[Saved data entries]

__________________________________________________

Organism: Homo sapiens
Source: Harmonizome dataset MiRTarBase microRNA Targets
Set type: microRNA
Association: target gene-microRNA associations from low-throughput or high-throughput microRNA targeting studies
Measurement: association by data aggregation

Genes (24):
- DYRK1B (dual specificity tyrosine phosphorylation regulated kinase 1B)
- H2AC18 (H2A clustered histone 18)
- LSM14A (LSM14A mRNA processing body assembly factor)
- CYCS (cytochrome c, somatic)
- PCDHA2 (protocadherin alpha 2)
- ITSN2 (intersectin 2)
- EDC3 (enhancer of mRNA decapping 3)
- SEC14L1 (SEC14 like lipid binding 1)
- SNRPA (small nuclear ribonucleoprotein polypeptide A)
- LDHA (lactate dehydrogenase A)
- RHOA (ras homolog family member A)
- TTL (tubulin tyrosine ligase)
- ATXN7L3B (ataxin 7 like 3B)
- TUBB (tubulin beta class I)
- RARG (retinoic acid receptor gamma)
- MT-CO3 (mitochondrially encoded cytochrome c oxidase III)
- AXIN1 (axin 1)
- ATG7 (autophagy related 7)
- VDAC1 (voltage dependent anion channel 1)
- MT-ND1 (mitochondrially encoded NADH dehydrogenase 1)
- EIF3C (eukaryotic translation initiation factor 3 subunit C)
- AGO1 (argonaute RISC component 1)
- TSPYL1 (TSPY like 1)
- SCRN1 (secernin 1)

Set: hsa-miR-320c
Link: http://mirtarbase.mbc.nctu.edu.tw/php/detail.php?mirtid=MIRT036155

__________________________________________________

[YOUR GOAL] Match on "like": copy every line in the records that has it.

[EXERCISE OUTPUT]
- SEC14L1 (SEC14 like lipid binding 1)
- ATXN7L3B (ataxin 7 like 3B)
- TSPYL1 (TSPY like 1)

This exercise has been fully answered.